The Political Side of Vocation The Political Side of Vocation

Earlier this week I drove downtown to the medical clinic for my annual physical exam. And to consolidate my errands I made a few stops on my way back home. First, a deposit at the credit union. Then I dashed to the library to pick up some books on reserve. After that I made my way through the downtown farmers market to replenish my supply of produce. Next, as I approached the gas station on my way back home, I decided to fill up because gas prices are on another rapid rise. Better now than next week, no doubt. Finally, I stopped at the post office to mail a week’s worth of packages.

Life gets busy. But I did find the time, nonetheless, to pay my annual auto insurance premium.

Now as I look at my calendar for the coming week, I see that on Friday I will be joining others for a bus ride to the state capitol for a daylong Advocacy for Life rally.

On the surface it looks like I am really busy. Aren’t we all? But what I notice more deeply is that my day-to-day life is woven into the life of institutions, dependent on the life of institutions, for better or for worse. Do I like paying the ever-increasing cost of the privilege of driving my own automobile? No, but I cannot imagine, unfortunately, living my life and running my business without one. Is it important to me to support my local farmers market, or to deepen my knowledge through the resources of my local library, or to spend a day advocating as a citizen and person of faith for life issues? Absolutely.

 

Politics is personal, the saying goes. And it is precisely this “personal” dimension of our lives as social beings that impels us to pay attention to who we are and how we act. As baptized men and women our lives are intertwined with institutions whose reach extends far beyond us and whose interests, practices, and beliefs may or may not intersect with our own.

By “political” I do not mean “partisan.” Partisan refers, often unhelpfully, to vested self-interest, to us against them, to division which loses sight of the unifying challenge and invitation to a forge a better way—what Christians might call a reign-of-God way.

By “political” I mean this: Living and acting as though institutions matter. Social beings that we are, institutions are the ways we organize ourselves to achieve better outcomes. The Church itself is an institution, entrusted to us as a means of grace and purpose as we navigate through the web of other institutions. The Church, in essence, is our gift to society, too, so that we can, in Catholic Worker cofounder Peter Maurin’s words, create a world where it is easier for people to be good.

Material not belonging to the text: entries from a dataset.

One subsystem of Recon3D (esig626/Metabolic_Networks), a genome-scale metabolic model of Homo sapiens: 364 reactions and 29 genes (part 1 of 2).

1. 11-Deoxycortisol Intracellular Transport
   11-Deoxycortisol [cytosol] <=> 11-Deoxycortisol [endoplasmic reticulum]
   Note: unknown mechanism NJ

2. 11-Deoxycorticosterone Intracellular Transport
   11-Deoxycorticosterone [cytosol] <=> 11-Deoxycorticosterone [endoplasmic reticulum]
   Note: unknown mechanism NJ

3. 4-Methylpentanal Transport, Endoplasmatic Reticulum
   4-Methylpentanal [cytosol] <=> 4-Methylpentanal [endoplasmic reticulum]
   Evidence: PMID 8428987

4. Glucuronidated Compound Transport
   5Alpha-Dihydrotestosterone Glucuronide [cytosol] <=> 5Alpha-Dihydrotestosterone Glucuronide [endoplasmic reticulum]
   Note: unknown mechanism, however glucuronidated metabolites need to get out of the cell NJ

5. 5 Alpha Dihydrotesterone Intracellular Transport
   17Beta-Hydroxy-5Alpha-Androstan-3-One [endoplasmic reticulum] <=> 17Beta-Hydroxy-5Alpha-Androstan-3-One [cytosol]
   Evidence: PMID 12770731
   Note: specific mechanism not known, proton dependence for trans-mit transport has been suggested, however directionality and stoichiometry has not yet been elucidated. see PMID: 12770731 and others NJ

6. Hydroxylated Testosterone Transport
   6-Beta-Hydroxy Testosterone [cytosol] <=> 6-Beta-Hydroxy Testosterone [endoplasmic reticulum]
   Note: unknown mechanism, inactivated testosterone transport to get out of cell NJ

7. Cholesterol Precursor Intracellular Transport
   Cholesta-5,7-Dien-3Beta-Ol [endoplasmic reticulum] <=> Cholesta-5,7-Dien-3Beta-Ol [cytosol]
   Evidence: PMID 12770731
   Note: specific mechanism not known, proton dependence for trans-mit transport has been suggested, however directionality and stoichiometry has not yet been elucidated. see PMID: 12770731 and others NJ

8. Acetaldehyde Reversible Transport, Endoplasmatic Reticulum
   Acetaldehyde [endoplasmic reticulum] <=> Acetaldehyde [cytosol]
   Evidence: PMID 9028626

9. Acetyl Coenzyme A Transport
   Acetyl Coenzyme A [cytosol] <=> Acetyl Coenzyme A [endoplasmic reticulum]
   Genes: SLC33A1
   Evidence: PMID 12739170
   Note: transport between cytosol and Golgi/ER presumed presumed facilitated transport, but unknown co-substrates, see PMID: 12739170, Hirabayashi et al NJ changed name from ACCOArt to ACCOAtr for consistency - NCD

10. Glucuronidated Compound Transport
   3Alpha-Hydroxy-5Beta-Androstan-17-One 3-Glucosiduronic Acid [cytosol] <=> 3Alpha-Hydroxy-5Beta-Androstan-17-One 3-Glucosiduronic Acid [endoplasmic reticulum]
   Note: unknown mechanism, however glucuronidated metabolites need to get out of the cell NJ

11. S-Adenosyl-L-Homocysteine Intracellular Diffusion
   S-Adenosyl-L-Homocysteine [cytosol] <=> S-Adenosyl-L-Homocysteine [endoplasmic reticulum]

12. S-Adenosyl-L-Methionine Intracellular Diffusion
   S-Adenosyl-L-Methionine [cytosol] <=> S-Adenosyl-L-Methionine [endoplasmic reticulum]

13. AMP Transporter, Endoplasmic Reticulum
   AMP [cytosol] <=> AMP [endoplasmic reticulum]

14. Glucuronidated Compound Transport, Endoplasmatic Reticulum
   Androsterone 3-Glucosiduronic Acid [cytosol] <=> Androsterone 3-Glucosiduronic Acid [endoplasmic reticulum]

15. Androsterone Intracellular Transport
   Androsterone [endoplasmic reticulum] <=> Androsterone [cytosol]
   Evidence: PMID 12770731
   Note: specific mechanism not known, proton dependence for trans-mit transport has been suggested, however directionality and stoichiometry has not yet been elucidated. see PMID: 12770731 and others NJ

16. Intracellular Transport
   Arachidonate [cytosol] <=> Arachidonate [endoplasmic reticulum]
   Note: unknown mechanism, presumed diffusion NJ

17. Utilized Transport
   Arachidonate [cytosol] + L-Carnitine [endoplasmic reticulum] <=> L-Carnitine [cytosol] + Arachidonate [endoplasmic reticulum]
   Evidence: PMID 17466261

The political dimension of vocation, of God’s particular and loving calling of each of us, now becomes clear. The Gospel and the tenets of our faith are the necessary lens through which we view the institutions, organizations, initiatives, and movements that shape us into “the body politic.” As men and women of faith we do not have to do this work alone. We do not have to invent a way to make our world holy.

The political is vocational indeed. By our baptism into Christ himself we share intimately in his mission: to enable every person to encounter him, and to heal and transform society’s cultures and structures so that they can foster all that is truly human and thus fulfill God’s plan for humankind.

Growing into vocational adulthood demands our full and graced engagement in this world, in this time. The vocational truth is that you and I have been anointed in the Holy Spirit to be the living presence of the risen Lord now. That’s our calling, and the world is waiting for us to take it seriously.